The government’s resistance to pressure and its hard bargaining with the IMF are driven mainly by two domestic political concerns.

First, since coming to power in 2002 the government has made ending the IMF tutelage over the Turkish economy one of its primary goals. Having insisted that Turkey would not need another stand-by agreement with the IMF, the government is reluctant, for fear of harming its political reputation, to give in to the IMF’s demands (EDM, November 17). Since IMF stand-by arrangements usually impose a heavy burden on various social sectors, democratic governments are averse to structural adjustment programs. Given the approaching municipal elections, the AKP quite understandably is working to obtain an agreement with a minimum number of strings attached to government spending, in order to reduce the negative effects on society and preserve electoral support (EDM, December 3).

This is where business circles are right to ask the government to sign the stand-by agreement to maintain macroeconomic stability and boost confidence in the markets. They also hope that in this way the government could be subjected to budgetary discipline and held back from excessive election spending. Dogan-Yalcindag is therefore seeking to convince the government that asking for the IMF’s support should not be seen as a sign of weakness (www.worldbulletin.net, October 17; Referans, November 11).

Second, the AKP government demonstrates a certain degree of self-confidence that it can tackle the global crisis on its own. It views outside help as a last resort, accepting foreign assistance at a minimum level and only as part of its own program. Erdogan has claimed that several mini-projects initiated by the government were part of its economic package to deal with the crisis. Such projects include provision of interest-free loans to small and medium-sized enterprises, encouraging Turkish citizens to return their overseas investments to Turkey, and postponing tax payments (Radikal, December 5). Through these projects, the government is working to alleviate problems in sectors likely to be hit by the crisis, so that massive unemployment can be avoided.

Commenting on a working meeting he held on December 7 with five ministers responsible for the economy, Erdogan claimed that Turkey would come out of the crisis as the least affected country. If all economic players acted in a spirit of solidarity, he said, they could turn the crisis into an opportunity for Turkey (Radikal, December 8).

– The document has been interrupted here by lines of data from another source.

# PMC9338292-41467 2022 32098 MOESM7 ESM.xlsx-AFF4 Up-Supplementary Data4 Genes Differentially Expressed With AFF1 Or AFF4 Knockdown

Organism: Homo sapiens
Source: Enrichr library Rummagene signatures
Set type: gene sets mined from supplementary tables of open-access papers
Resource: https://rummagene.com/

Labelled up (466):
ABCA12, ABCD1, ABTB2, ACER2, ACTA2, ACVR2B, ACYP2, ADAM19, ADAM23, ADAMTS13, ADAMTS7, ADCY1, ADGRG1, ADGRL3, ADHFE1, ADPRHL1, AKR1C1, AKR1C2, AKR1C3, AKR1C4, ANK1, ANKRD29, ANKUB1, AP1S1, APOE,
ARID3A, ARRDC4, ARVCF, ASPRV1, ASTN2, ATOSB, ATP5MG, ATP5MGL, ATP6V1B2, ATXN1, ATXN7L3B, B3GAT3, BACH2, BBC3, BEST1, BMF, BMP1, BRI3, BTG2, C1QTNF1, CACFD1, CACNA2D4, CALCOCO1, CALML3, CALML5,
CAPN12, CASTOR1, CBARP, CCDC157, CDH2, CDIP1, CDKN1A, CDKN1B, CDKN2A, CDKN2B, CEL, CEMIP, CEP19, CES2, CFAP410, CFAP68, CHD7, CHST2, CITED4, CMKLR2, CNFN, CNIH3, COL4A5, COL5A1, COL5A2,
COMMD6, COMMD9, COQ8A, CORO6, CPE, CPQ, CREBRF, CRLF1, CRTC1, CSMD2, CSNK1G1, CST3, CTF1, CTSD, CTSF, CTSH, CYB5D2, CYBA, CYSRT1, DACT1, DAPK1, DBNDD1, DCAKD, DCUN1D3, DENND6B,
DET1, DHRS3, DISP2, DIXDC1, DMPK, DNAAF19, DNAAF9, DNAH1, DNAI3, DNAJB2, DNASE1, DOCK8, DPP4, DPYSL4, DTNA, DTX3, DUOX2, DUSP22, DUSP8, DYRK1B, EDA2R, EDDM13, EDIL3, ELFN2, EME2,
ENDOV, ENTPD7, EPHA4, EPHB2, EPPK1, EVA1B, F8, FAM13B, FAM13C, FAM222B, FAM43A, FANK1, FAP, FAXDC2, FBXL2, FBXL8, FBXO10, FBXO32, FBXW7, FER1L6, FGD3, FILIP1L, FNIP2, FTH1, FTL,
FUCA1, GAA, GABARAPL1, GABARAPL3, GAMT, GARIN5A, GASK1B, GDF15, GDNF, GDPD1, GLIPR1, GLMP, GNPTG, GPC4, GPNMB, GPR143, GPR157, GPR68, GPX3, GRN, GSN, GSTM3, GSTT1, H1-2, H2AC4,
H2AC8, H2BC13, H2BC5, HABP4, HBP1, HEXA, HIC1, HIC2, HINFP, HMGA2, HMOX1, HNMT, HOXC11, HOXC13, HSPB8, ID1, IDUA, IER5L, IFITM10, IGFBP2, IGFBP4, IL6R, INAFM2, ING4, INKA2,
INPP5D, IRF1, ISCU, ISYNA1, ITM2A, IVL, JARID2, KANK3, KANK4, KCNMA1, KCNMB4, KCTD21, KDM4B, KHDRBS3, KIAA0319L, KIF26B, KLHDC8B, KRTDAP, LBH, LCE3A, LCE3B, LCE3C, LCE3D, LCE3E, LGALS7,
LGALS7B, LGI3, LGR6, LIMK1, LIMK2, LMBR1L, LMF1, LPXN, LRP1, LRRC56, LYNX1, LYNX1-SLURP2, LYRM9, MAF, MAFB, MAML3, MAP3K10, MAPRE3, MARCKSL1, MATCAP1, MCF2, MCHR1, MCOLN1, MCTP1, MFGE8,
MIDN, MIMS2, MMP2, MMP28, MMP3, MN1, MORN4, MXD1, MXD4, NABP1, NADSYN1, NATD1, NCKAP5, NDUFA2, NEFL, NES, NHLRC1, NKAPL, NLRP1, NME5, NME7, NOL4L, NOP53, NPBWR1, NPEPPS,
NR4A2, NR6A1, NREP, NTN4, NUPR1, NYNRIN, OCA2, OSCP1, OTUB2, OXLD1, P2RY2, PAPLN, PAPPA, PBX1, PBXIP1, PCSK1N, PDK2, PEX11G, PFDN5, PGF, PGPEP1, PHLDB3, PHPT1, PIK3IP1, PINLYP,
PLA2G4C, PLA2G6, PLCD3, PLD1, PLEKHF1, PLEKHG1, PLIN4, PLLP, PLPP3, PMEPA1, PODNL1, PODXL, PODXL2, PORCN, POSTN, POU3F1, PPP2R2B, PRKAA2, PSAP, PTCHD4, PTPRK, PTPRM, PTRHD1, PWWP3B, QPCT,
RAC2, RAMP1, RASSF10, REEP6, RGS12, RNF128, RNF44, RPL11, RPL13A, RPL18A, RPL21, RPL23A, RPL27, RPL27A, RPL28, RPL37, RPS10, RPS15A, RPS19, RPS20, RPS24, RPS27, RPS27L, RPS28, RPS29,
SATB1, SBK1, SBSN, SCN2A, SEC31B, SECISBP2, SELENOP, SERPINE2, SESN1, SESN2, SFRP1, SFXN5, SHC4, SIGLEC15, SIPA1L2, SLC22A23, SLC22A3, SLC35D2, SLC35E2A, SLC35E2B, SLC44A5, SLITRK6, SMPDL3B, SNCG, SNN,
SOCS1, SOX4, SP140, SP140L, SPATA7, SPINK5, SPNS1, SPOCK1, SPRR3, SPRY1, SPTB, SRPX2, ST8SIA1, STAT4, STK10, STK40, STN1, SUGCT, SULF1, SVIL, SWT1, SYCE1L, SYNC, SYTL5, TCEA2,
TGFBI, TIMM8B, TIMP3, TMC4, TMEM198, TMEM255B, TMEM86A, TNFRSF10A, TNFRSF10B, TNFRSF10C, TNFRSF10D, TNFRSF14, TNRC6A, TOM1, TP53INP1, TP53INP2, TPGS1, TPRG1L, TRAPPC6A, TRIAP1, TTC14, TTLL1, TUSC2, TXNDC17, TXNIP,
UBTD1, ULK1, UQCC6, USP51, VAMP5, VANGL2, VAV3, VRK3, VWCE, WBP1L, WDR81, WNT7B, WNT9A, YPEL3, ZBTB20, ZCCHC24, ZEB1, ZFYVE1, ZMAT5, ZNF117, ZNF385A, ZNF490, ZNF503, ZNF524, ZNF580,
ZNF595, ZNF606, ZNF708, ZNF716, ZNF718, ZNF726, ZNF728, ZNF732, ZNF821, ZNF880, ZNF90, ZNFX1, ZSWIM3, ZSWIM4, ZSWIM7, ZSWIM8

Study: PMC9338292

Although the government’s reluctance about the IMF deal and its optimism about Turkey’s potential to overcome the crisis might make sense in terms of boosting confidence in the economy, many analysts have grown extremely skeptical of Turkey’s prospects for escaping the crisis. Responding to Erdogan, a senior columnist, Osman Ulagay, maintained that “since the global crisis was not being taken seriously and it could not be managed correctly, production is falling, domestic and external markets are shrinking, liquidity problems cannot be overcome, and many firms have been pushed to the brink of closure.” Ulagay criticized the government’s horse-trading with the IMF and argued that by the time an agreement was reached, the horse might well be dead (Milliyet, December 7).

The Erdogan government, rather than tying its hands with tighter fiscal rules set by a hasty IMF program, is seeking to obtain a better arrangement through a well-negotiated agreement and to use an IMF program as a tool to support its own priorities. It remains to be seen whether it will be able to have its cake and eat it too, when Turkish-IMF talks resume after the religious holidays.